Your objective: Copying exactly, give the lines in the material below from the one with "- Acetylcholine activates CHRNA4/CHRNB2." to the one with "- GABRE (117078197): gamma-aminobutyric", ends included, and nothing besides.

Provided records:
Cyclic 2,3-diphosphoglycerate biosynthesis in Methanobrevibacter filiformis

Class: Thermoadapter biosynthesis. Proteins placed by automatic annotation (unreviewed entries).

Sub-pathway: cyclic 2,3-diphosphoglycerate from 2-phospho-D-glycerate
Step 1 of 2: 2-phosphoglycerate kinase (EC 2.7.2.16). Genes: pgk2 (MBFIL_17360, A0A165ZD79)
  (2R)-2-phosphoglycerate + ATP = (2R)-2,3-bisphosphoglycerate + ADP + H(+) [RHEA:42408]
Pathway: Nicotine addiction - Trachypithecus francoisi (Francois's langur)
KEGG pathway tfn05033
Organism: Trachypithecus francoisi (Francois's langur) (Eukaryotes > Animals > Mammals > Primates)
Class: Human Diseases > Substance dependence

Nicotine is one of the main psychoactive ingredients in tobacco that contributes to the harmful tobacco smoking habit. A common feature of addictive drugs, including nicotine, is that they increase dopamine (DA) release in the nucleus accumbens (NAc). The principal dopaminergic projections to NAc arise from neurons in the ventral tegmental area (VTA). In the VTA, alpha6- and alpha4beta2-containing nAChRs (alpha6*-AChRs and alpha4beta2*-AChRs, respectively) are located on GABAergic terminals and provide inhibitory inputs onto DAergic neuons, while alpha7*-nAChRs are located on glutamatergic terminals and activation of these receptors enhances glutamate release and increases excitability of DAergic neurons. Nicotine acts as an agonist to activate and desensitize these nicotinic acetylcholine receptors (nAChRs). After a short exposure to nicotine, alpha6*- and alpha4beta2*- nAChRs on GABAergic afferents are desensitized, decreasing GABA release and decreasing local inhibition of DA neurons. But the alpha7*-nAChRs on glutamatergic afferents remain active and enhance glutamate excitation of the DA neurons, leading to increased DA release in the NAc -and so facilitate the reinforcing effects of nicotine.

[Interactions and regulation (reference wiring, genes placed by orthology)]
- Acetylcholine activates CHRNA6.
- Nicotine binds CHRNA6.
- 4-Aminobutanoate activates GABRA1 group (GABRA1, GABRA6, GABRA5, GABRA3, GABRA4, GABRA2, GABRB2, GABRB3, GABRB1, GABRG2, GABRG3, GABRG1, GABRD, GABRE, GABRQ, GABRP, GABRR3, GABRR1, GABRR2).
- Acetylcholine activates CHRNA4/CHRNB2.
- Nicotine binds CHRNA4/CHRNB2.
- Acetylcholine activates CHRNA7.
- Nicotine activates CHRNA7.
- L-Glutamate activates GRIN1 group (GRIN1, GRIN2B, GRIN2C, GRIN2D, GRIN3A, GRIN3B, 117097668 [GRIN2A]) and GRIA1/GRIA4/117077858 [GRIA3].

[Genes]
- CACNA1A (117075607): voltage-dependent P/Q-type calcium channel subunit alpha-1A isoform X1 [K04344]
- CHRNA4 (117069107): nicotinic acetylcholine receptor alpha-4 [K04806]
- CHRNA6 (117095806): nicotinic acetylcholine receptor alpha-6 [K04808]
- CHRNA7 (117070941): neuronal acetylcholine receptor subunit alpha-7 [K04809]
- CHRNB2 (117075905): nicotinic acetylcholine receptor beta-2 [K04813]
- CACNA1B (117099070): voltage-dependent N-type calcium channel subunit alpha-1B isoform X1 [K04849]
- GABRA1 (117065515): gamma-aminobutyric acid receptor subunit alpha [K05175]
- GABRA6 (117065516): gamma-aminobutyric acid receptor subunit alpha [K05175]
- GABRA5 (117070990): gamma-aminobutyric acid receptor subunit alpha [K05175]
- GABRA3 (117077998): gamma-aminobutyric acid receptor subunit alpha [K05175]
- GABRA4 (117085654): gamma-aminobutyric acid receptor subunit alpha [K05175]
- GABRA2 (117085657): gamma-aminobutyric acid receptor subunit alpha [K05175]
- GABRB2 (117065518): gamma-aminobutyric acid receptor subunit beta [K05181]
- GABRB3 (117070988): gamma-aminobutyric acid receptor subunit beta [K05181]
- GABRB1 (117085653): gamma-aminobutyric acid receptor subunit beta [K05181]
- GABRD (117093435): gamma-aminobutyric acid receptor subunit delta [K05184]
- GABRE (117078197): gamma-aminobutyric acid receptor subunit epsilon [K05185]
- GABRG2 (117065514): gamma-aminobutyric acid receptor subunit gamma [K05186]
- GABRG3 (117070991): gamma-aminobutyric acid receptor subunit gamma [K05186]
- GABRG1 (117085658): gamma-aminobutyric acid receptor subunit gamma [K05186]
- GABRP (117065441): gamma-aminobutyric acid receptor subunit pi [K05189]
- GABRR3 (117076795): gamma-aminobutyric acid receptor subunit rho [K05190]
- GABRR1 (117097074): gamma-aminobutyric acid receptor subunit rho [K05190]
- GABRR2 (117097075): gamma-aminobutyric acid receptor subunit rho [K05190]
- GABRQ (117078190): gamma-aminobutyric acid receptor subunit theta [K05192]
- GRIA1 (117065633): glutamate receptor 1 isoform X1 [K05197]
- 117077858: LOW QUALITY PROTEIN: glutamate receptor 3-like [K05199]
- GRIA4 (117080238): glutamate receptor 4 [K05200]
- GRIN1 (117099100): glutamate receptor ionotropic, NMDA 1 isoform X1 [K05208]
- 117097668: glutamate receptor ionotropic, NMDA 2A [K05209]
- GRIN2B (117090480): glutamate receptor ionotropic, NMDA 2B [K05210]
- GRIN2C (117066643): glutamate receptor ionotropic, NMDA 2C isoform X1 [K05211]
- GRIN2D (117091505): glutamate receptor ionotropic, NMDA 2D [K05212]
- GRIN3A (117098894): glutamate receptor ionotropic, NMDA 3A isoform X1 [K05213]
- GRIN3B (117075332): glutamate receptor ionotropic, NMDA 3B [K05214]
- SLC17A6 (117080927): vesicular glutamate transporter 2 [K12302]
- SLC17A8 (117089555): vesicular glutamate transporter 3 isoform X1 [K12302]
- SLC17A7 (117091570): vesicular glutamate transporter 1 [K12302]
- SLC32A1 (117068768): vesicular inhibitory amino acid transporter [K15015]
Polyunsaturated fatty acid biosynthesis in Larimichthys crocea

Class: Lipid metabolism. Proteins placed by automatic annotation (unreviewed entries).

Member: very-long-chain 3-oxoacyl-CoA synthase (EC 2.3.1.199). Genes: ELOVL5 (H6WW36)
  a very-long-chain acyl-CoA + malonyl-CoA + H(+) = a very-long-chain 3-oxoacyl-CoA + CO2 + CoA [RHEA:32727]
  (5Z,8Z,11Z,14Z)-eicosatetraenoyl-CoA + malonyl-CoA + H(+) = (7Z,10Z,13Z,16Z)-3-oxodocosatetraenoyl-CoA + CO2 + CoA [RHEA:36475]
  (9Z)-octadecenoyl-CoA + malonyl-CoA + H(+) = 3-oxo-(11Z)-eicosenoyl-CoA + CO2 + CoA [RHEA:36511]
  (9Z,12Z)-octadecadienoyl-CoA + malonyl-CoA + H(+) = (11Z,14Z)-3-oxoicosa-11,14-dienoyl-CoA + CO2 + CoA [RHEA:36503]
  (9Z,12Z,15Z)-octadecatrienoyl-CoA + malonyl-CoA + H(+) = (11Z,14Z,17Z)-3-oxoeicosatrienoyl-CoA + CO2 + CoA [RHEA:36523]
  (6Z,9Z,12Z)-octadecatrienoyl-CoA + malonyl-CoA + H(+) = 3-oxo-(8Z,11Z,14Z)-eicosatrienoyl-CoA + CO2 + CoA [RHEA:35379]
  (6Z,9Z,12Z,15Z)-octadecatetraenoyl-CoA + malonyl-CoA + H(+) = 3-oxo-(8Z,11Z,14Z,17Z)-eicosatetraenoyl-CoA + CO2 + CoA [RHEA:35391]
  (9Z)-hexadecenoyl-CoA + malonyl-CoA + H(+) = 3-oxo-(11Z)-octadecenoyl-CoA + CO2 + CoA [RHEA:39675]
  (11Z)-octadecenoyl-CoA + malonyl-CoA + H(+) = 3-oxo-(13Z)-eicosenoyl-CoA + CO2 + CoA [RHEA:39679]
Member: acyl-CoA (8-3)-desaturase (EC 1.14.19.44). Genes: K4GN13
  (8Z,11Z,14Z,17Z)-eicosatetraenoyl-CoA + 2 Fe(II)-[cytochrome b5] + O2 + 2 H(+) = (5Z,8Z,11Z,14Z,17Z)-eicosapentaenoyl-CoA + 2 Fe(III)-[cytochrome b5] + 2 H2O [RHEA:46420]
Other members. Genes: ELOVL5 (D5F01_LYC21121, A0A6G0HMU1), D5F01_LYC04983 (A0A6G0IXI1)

Finished exercise:
- Acetylcholine activates CHRNA4/CHRNB2.
- Nicotine binds CHRNA4/CHRNB2.
- Acetylcholine activates CHRNA7.
- Nicotine activates CHRNA7.
- L-Glutamate activates GRIN1 group (GRIN1, GRIN2B, GRIN2C, GRIN2D, GRIN3A, GRIN3B, 117097668 [GRIN2A]) and GRIA1/GRIA4/117077858 [GRIA3].

[Genes]
- CACNA1A (117075607): voltage-dependent P/Q-type calcium channel subunit alpha-1A isoform X1 [K04344]
- CHRNA4 (117069107): nicotinic acetylcholine receptor alpha-4 [K04806]
- CHRNA6 (117095806): nicotinic acetylcholine receptor alpha-6 [K04808]
- CHRNA7 (117070941): neuronal acetylcholine receptor subunit alpha-7 [K04809]
- CHRNB2 (117075905): nicotinic acetylcholine receptor beta-2 [K04813]
- CACNA1B (117099070): voltage-dependent N-type calcium channel subunit alpha-1B isoform X1 [K04849]
- GABRA1 (117065515): gamma-aminobutyric acid receptor subunit alpha [K05175]
- GABRA6 (117065516): gamma-aminobutyric acid receptor subunit alpha [K05175]
- GABRA5 (117070990): gamma-aminobutyric acid receptor subunit alpha [K05175]
- GABRA3 (117077998): gamma-aminobutyric acid receptor subunit alpha [K05175]
- GABRA4 (117085654): gamma-aminobutyric acid receptor subunit alpha [K05175]
- GABRA2 (117085657): gamma-aminobutyric acid receptor subunit alpha [K05175]
- GABRB2 (117065518): gamma-aminobutyric acid receptor subunit beta [K05181]
- GABRB3 (117070988): gamma-aminobutyric acid receptor subunit beta [K05181]
- GABRB1 (117085653): gamma-aminobutyric acid receptor subunit beta [K05181]
- GABRD (117093435): gamma-aminobutyric acid receptor subunit delta [K05184]
- GABRE (117078197): gamma-aminobutyric acid receptor subunit epsilon [K05185]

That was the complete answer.